(ABOUT THIS TASK): Below are entries; output exactly the lines from the one with "# Degradation of" to the one with "[Reactions]", both included, and nothing else.

(MATERIAL SUPPLIED)

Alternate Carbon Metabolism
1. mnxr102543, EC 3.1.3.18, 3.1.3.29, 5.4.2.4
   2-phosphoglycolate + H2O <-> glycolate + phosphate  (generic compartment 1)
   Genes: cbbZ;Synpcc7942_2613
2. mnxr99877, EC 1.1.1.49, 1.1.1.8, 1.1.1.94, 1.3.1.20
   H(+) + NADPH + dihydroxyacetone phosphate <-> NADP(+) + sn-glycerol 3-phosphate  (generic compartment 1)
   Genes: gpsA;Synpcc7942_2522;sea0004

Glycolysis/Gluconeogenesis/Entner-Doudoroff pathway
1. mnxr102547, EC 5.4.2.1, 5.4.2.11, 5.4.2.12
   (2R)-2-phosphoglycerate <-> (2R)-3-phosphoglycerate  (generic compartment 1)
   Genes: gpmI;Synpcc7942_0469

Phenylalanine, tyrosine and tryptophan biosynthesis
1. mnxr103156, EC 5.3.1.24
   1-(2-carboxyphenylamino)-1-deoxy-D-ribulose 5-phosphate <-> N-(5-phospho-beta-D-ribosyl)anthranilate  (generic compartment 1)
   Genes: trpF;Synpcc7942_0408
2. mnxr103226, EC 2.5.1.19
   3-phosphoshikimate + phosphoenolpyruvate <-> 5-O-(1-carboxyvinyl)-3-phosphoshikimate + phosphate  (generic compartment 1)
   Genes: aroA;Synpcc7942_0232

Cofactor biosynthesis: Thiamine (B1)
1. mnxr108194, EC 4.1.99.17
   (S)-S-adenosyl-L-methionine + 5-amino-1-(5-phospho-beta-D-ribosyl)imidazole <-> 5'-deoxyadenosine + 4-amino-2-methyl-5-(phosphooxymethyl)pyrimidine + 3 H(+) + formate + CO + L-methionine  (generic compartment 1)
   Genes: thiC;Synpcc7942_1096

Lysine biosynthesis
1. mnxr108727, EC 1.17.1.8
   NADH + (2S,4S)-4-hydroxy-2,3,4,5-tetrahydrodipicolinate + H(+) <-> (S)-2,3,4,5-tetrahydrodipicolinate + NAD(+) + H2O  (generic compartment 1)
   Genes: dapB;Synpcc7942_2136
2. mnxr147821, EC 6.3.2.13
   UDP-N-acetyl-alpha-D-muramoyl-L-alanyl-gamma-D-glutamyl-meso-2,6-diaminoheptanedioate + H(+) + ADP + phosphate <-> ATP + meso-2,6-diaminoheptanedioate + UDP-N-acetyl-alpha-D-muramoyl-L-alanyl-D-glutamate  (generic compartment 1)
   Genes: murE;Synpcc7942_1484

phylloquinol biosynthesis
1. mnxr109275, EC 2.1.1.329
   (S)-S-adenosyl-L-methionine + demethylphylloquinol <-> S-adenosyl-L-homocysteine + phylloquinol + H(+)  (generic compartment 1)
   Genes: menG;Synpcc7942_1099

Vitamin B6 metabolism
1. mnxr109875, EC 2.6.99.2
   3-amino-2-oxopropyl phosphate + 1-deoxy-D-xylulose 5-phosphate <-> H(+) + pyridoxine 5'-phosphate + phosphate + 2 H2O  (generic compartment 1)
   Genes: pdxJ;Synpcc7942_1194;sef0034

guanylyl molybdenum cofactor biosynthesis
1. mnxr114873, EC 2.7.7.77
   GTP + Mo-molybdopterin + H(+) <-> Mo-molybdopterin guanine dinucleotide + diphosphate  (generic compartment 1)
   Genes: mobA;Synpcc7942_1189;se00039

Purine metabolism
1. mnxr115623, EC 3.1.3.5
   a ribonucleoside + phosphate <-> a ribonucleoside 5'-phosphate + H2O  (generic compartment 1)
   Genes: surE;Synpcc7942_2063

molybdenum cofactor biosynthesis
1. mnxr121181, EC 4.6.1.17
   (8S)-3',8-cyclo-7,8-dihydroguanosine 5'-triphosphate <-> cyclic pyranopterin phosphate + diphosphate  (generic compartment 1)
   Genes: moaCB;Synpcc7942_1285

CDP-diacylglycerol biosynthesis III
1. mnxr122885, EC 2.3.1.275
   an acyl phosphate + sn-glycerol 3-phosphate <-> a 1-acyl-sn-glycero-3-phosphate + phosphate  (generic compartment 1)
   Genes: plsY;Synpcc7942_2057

(End MATERIAL SUPPLIED)
(MATERIAL SUPPLIED)

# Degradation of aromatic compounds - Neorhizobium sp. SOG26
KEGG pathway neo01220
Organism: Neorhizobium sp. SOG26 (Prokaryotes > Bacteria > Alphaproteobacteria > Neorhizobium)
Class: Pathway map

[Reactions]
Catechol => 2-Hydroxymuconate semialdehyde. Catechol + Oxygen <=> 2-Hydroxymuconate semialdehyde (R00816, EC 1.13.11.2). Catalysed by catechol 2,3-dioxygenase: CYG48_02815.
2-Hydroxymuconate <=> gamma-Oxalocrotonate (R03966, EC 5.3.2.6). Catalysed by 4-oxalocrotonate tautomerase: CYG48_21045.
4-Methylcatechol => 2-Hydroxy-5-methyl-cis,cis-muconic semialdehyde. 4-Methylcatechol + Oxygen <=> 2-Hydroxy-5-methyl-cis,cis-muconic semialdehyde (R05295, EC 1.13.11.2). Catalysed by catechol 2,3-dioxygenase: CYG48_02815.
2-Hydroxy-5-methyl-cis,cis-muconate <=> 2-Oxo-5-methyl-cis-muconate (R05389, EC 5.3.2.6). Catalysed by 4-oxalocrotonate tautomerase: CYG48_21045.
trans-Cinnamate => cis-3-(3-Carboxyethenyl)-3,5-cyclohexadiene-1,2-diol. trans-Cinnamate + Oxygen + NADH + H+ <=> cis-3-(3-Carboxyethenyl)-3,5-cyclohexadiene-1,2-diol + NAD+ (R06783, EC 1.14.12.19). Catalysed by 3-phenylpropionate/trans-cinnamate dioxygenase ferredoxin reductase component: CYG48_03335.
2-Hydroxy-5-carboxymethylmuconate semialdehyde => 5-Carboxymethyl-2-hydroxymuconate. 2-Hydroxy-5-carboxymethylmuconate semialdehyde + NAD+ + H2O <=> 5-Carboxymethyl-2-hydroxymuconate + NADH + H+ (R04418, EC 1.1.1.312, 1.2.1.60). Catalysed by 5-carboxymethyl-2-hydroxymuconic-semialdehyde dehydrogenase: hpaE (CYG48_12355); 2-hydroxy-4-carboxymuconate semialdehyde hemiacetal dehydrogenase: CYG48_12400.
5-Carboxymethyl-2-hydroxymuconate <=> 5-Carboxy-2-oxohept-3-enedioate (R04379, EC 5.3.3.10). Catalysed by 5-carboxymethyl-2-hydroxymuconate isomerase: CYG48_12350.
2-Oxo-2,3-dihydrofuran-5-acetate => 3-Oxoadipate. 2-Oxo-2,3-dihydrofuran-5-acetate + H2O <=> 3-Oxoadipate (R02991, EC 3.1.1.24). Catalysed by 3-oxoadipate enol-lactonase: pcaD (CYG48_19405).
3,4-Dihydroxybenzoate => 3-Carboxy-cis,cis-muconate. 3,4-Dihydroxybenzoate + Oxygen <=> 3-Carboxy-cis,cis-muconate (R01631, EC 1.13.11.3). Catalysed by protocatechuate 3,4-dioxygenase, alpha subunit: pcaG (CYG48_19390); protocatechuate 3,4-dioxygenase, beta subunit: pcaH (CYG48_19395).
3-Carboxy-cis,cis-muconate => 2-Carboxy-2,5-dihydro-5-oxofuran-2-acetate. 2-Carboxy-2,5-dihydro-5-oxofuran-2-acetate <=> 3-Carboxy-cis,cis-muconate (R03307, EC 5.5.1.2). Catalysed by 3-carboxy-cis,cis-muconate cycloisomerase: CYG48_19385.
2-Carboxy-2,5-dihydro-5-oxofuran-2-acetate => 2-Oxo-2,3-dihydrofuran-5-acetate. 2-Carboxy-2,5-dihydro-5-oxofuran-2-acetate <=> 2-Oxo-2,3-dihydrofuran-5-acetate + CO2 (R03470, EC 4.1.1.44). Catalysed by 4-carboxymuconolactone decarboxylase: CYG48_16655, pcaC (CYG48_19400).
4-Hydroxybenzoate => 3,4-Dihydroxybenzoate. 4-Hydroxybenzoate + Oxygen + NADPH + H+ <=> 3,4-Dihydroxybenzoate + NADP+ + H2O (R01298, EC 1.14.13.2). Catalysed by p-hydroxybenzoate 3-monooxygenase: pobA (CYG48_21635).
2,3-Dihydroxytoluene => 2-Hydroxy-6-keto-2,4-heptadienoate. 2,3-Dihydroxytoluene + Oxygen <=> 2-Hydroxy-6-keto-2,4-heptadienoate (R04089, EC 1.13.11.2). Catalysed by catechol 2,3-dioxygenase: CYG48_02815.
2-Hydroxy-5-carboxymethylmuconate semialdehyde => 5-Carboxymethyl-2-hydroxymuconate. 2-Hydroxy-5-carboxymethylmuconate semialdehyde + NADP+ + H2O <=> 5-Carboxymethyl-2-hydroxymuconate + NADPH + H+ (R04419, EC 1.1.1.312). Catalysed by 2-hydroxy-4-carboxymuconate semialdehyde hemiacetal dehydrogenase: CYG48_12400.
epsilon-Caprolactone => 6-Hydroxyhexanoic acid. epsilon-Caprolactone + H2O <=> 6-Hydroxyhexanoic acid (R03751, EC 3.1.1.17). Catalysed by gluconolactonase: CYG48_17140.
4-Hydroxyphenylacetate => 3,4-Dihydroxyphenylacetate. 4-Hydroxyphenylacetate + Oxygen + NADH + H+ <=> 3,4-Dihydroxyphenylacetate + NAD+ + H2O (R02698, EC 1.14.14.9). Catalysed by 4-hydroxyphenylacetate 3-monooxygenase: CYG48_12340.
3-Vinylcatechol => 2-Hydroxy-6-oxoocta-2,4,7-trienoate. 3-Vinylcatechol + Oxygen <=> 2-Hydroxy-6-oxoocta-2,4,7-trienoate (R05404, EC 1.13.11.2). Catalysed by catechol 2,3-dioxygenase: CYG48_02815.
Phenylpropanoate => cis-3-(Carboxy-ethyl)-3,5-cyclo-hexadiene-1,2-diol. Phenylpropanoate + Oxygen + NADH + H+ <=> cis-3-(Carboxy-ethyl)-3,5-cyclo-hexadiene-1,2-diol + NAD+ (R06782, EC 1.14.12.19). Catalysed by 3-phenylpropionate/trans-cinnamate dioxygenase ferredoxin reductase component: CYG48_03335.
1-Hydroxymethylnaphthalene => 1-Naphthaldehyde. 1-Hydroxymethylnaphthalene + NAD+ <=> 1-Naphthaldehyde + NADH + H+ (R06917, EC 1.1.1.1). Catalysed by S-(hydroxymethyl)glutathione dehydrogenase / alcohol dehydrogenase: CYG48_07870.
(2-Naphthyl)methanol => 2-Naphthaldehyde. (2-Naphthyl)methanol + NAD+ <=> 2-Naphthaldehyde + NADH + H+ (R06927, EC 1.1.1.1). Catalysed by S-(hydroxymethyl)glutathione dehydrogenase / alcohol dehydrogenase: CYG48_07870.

(End MATERIAL SUPPLIED)

(EXERCISE OUTPUT):
# Degradation of aromatic compounds - Neorhizobium sp. SOG26
KEGG pathway neo01220
Organism: Neorhizobium sp. SOG26 (Prokaryotes > Bacteria > Alphaproteobacteria > Neorhizobium)
Class: Pathway map

[Reactions]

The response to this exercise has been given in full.